▶ [WHAT TO WORK ON]: Look through the material below and copy exactly the lines from the line with "D-glucose transport via ABC" to the line with "L-glutamate transport via", those two lines included.
━━ EXERCISE INPUT ━━
D-glucosamine transport via PEP:Pyr PTS | D-Glucosamine [extracellular space] + Phosphoenolpyruvate [cytosol] => D-Glucosamine 6-phosphate [cytosol] + Pyruvate [cytosol] | several | - | k141_80_2 or k141_8_30 | -
D-glucose transport via ABC system | ATP [cytosol] + D-Glucose [extracellular space] + H2O [cytosol] => ADP [cytosol] + D-Glucose [cytosol] + H+ [cytosol] + Phosphate [cytosol] | several | 3.6.3.17 | k141_54_4 or (k141_109_20 and k141_44_16) or (k141_109_20 and k141_35_15 and k141_6_24) or (k141_53_2 and k141_53_3 and k141_6_24 and k141_97_28) | -
D-glucose transport via PEP:Pyr PTS | D-Glucose [extracellular space] + Phosphoenolpyruvate [cytosol] => D-Glucose 6-phosphate [cytosol] + Pyruvate [cytosol] | several | - | k141_80_2 or k141_8_30 or (k141_80_2 and k141_8_30) | -
L-glutamine transport via ABC system | ATP [cytosol] + L-Glutamine [extracellular space] + H2O [cytosol] => ADP [cytosol] + L-Glutamine [cytosol] + H+ [cytosol] + Phosphate [cytosol] | several | 3.6.3.21 | k141_102_41 or k141_25_33 or k141_44_50 or k141_45_37 or k141_52_2 or (k141_102_40 and k141_52_2) or (k141_102_41 and k141_25_34) or (k141_45_37 and k141_52_3) or (k141_25_33 and k141_25_34 and k141_25_35 and k141_25_36) or (k141_25_33 and k141_52_2 and k141_52_3 and k141_52_4) | -
Glucan transport via ATP transporter | ATP [cytosol] + Beta-1,3/1,4-glucan (Barley, n=6, Glc beta1->3,4 Glc) [extracellular space] + H2O [cytosol] => ADP [cytosol] + Beta-1,3/1,4-glucan (Barley, n=6, Glc beta1->3,4 Glc) [cytosol] + H+ [cytosol] + Phosphate [cytosol] | several | - | - | -
Glucan transport via ATP transporter | ATP [cytosol] + Beta-1,3/1,4-glucan (Barley, n=4, Glc beta1->3,4 Glc) [extracellular space] + H2O [cytosol] => ADP [cytosol] + Beta-1,3/1,4-glucan (Barley, n=4, Glc beta1->3,4 Glc) [cytosol] + H+ [cytosol] + Phosphate [cytosol] | several | - | - | -
L-glutamate transport via ABC system | ATP [cytosol] + L-Glutamate [extracellular space] + H2O [cytosol] => ADP [cytosol] + L-Glutamate [cytosol] + H+ [cytosol] + Phosphate [cytosol] | several | 3.6.3.21 | k141_102_41 or k141_25_33 or k141_44_50 or k141_52_2 or (k141_102_40 and k141_52_2) or (k141_25_33 and k141_52_2) | -
Glycine betaine transport via ABC system | ATP [cytosol] + Glycine betaine [extracellular space] + H2O [cytosol] => ADP [cytosol] + Glycine betaine [cytosol] + H+ [cytosol] + Phosphate [cytosol] | several | - | k141_63_14 or k141_87_16 or (k141_111_39 and k141_44_9 and k141_51_7) | -
Sn-Glycerol 3-phosphate transport via ABC system | ATP [cytosol] + Glycerol 3-phosphate [extracellular space] + H2O [cytosol] => ADP [cytosol] + Glycerol 3-phosphate [cytosol] + H+ [cytosol] + Phosphate [cytosol] | several | 3.6.3.20 | (k141_109_19 and k141_26_9 and k141_44_16) or (k141_35_14 and k141_44_16 and k141_6_24) | -
Glycine transport via ABC system | ATP [cytosol] + Glycine [periplasm] + H2O [cytosol] => ADP [cytosol] + Glycine [cytosol] + H+ [cytosol] + Phosphate [cytosol] | several | - | (k141_25_34 and k141_52_2 and k141_52_4) or (k141_77_15 and k141_77_16 and k141_77_17 and k141_77_18) | -
Glutathione transport | ATP [cytosol] + Reduced glutathione [extracellular space] + H2O [cytosol] => ADP [cytosol] + Reduced glutathione [cytosol] + H+ [cytosol] + Phosphate [cytosol] | several | - | k141_57_15 or (k141_25_33 and k141_25_35) or (k141_25_33 and k141_52_2) or (k141_57_15 and k141_57_53) or (k141_57_15 and k141_57_54) or (k141_102_56 and k141_102_57 and k141_57_55) or (k141_57_15 and k141_57_53 and k141_57_54) | -
H2s transport (diffusion) | Hydrogen sulfide [cytosol] <=> Hydrogen sulfide [extracellular space] | several | - | spontaneous | -
Hydrogen transport | Hydrogen [cytosol] <=> Hydrogen [extracellular space] | several | - | - | -
Hexanesulfonate transport via ABC system | ATP [cytosol] + H2O [cytosol] + Hexanesulfonate [extracellular space] => ADP [cytosol] + H+ [cytosol] + Hexanesulfonate [cytosol] + Phosphate [cytosol] | several | - | k141_98_18 | -
THIA Transport | 3-[(3aS,4S,5R,7aS)-5-hydroxy-7a-methyl-1-oxo-octahydro-1H-indene-4-carboxylate [extracellular space] <=> 3-[(3aS,4S,5R,7aS)-5-hydroxy-7a-methyl-1-oxo-octahydro-1H-indene-4-carboxylate [cytosol] | several | - | - | -
L-histidine transport via ABC system | ATP [cytosol] + H2O [cytosol] + L-Histidine [extracellular space] => ADP [cytosol] + H+ [cytosol] + L-Histidine [cytosol] + Phosphate [cytosol] | several | 3.6.3.21 | k141_102_41 or k141_25_33 or k141_44_50 or k141_52_2 | -
L histidine reversible transport via proton symport | H+ [extracellular space] + L-Histidine [extracellular space] => H+ [cytosol] + L-Histidine [cytosol] | several | - | k141_16_10 | -
Hydroxymethl pyrimidine phosphate ABC transport | 4-Amino-5-hydroxymethyl-2-methylpyrimidine [extracellular space] + ATP [cytosol] + H2O [cytosol] => 4-Amino-5-hydroxymethyl-2-methylpyrimidine [cytosol] + ADP [cytosol] + H+ [cytosol] + Phosphate [cytosol] | several | - | k141_41_17 | -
━━━
▶ [THE COMPLETED TASK]:
D-glucose transport via ABC system | ATP [cytosol] + D-Glucose [extracellular space] + H2O [cytosol] => ADP [cytosol] + D-Glucose [cytosol] + H+ [cytosol] + Phosphate [cytosol] | several | 3.6.3.17 | k141_54_4 or (k141_109_20 and k141_44_16) or (k141_109_20 and k141_35_15 and k141_6_24) or (k141_53_2 and k141_53_3 and k141_6_24 and k141_97_28) | -
D-glucose transport via PEP:Pyr PTS | D-Glucose [extracellular space] + Phosphoenolpyruvate [cytosol] => D-Glucose 6-phosphate [cytosol] + Pyruvate [cytosol] | several | - | k141_80_2 or k141_8_30 or (k141_80_2 and k141_8_30) | -
L-glutamine transport via ABC system | ATP [cytosol] + L-Glutamine [extracellular space] + H2O [cytosol] => ADP [cytosol] + L-Glutamine [cytosol] + H+ [cytosol] + Phosphate [cytosol] | several | 3.6.3.21 | k141_102_41 or k141_25_33 or k141_44_50 or k141_45_37 or k141_52_2 or (k141_102_40 and k141_52_2) or (k141_102_41 and k141_25_34) or (k141_45_37 and k141_52_3) or (k141_25_33 and k141_25_34 and k141_25_35 and k141_25_36) or (k141_25_33 and k141_52_2 and k141_52_3 and k141_52_4) | -
Glucan transport via ATP transporter | ATP [cytosol] + Beta-1,3/1,4-glucan (Barley, n=6, Glc beta1->3,4 Glc) [extracellular space] + H2O [cytosol] => ADP [cytosol] + Beta-1,3/1,4-glucan (Barley, n=6, Glc beta1->3,4 Glc) [cytosol] + H+ [cytosol] + Phosphate [cytosol] | several | - | - | -
Glucan transport via ATP transporter | ATP [cytosol] + Beta-1,3/1,4-glucan (Barley, n=4, Glc beta1->3,4 Glc) [extracellular space] + H2O [cytosol] => ADP [cytosol] + Beta-1,3/1,4-glucan (Barley, n=4, Glc beta1->3,4 Glc) [cytosol] + H+ [cytosol] + Phosphate [cytosol] | several | - | - | -
L-glutamate transport via ABC system | ATP [cytosol] + L-Glutamate [extracellular space] + H2O [cytosol] => ADP [cytosol] + L-Glutamate [cytosol] + H+ [cytosol] + Phosphate [cytosol] | several | 3.6.3.21 | k141_102_41 or k141_25_33 or k141_44_50 or k141_52_2 or (k141_102_40 and k141_52_2) or (k141_25_33 and k141_52_2) | -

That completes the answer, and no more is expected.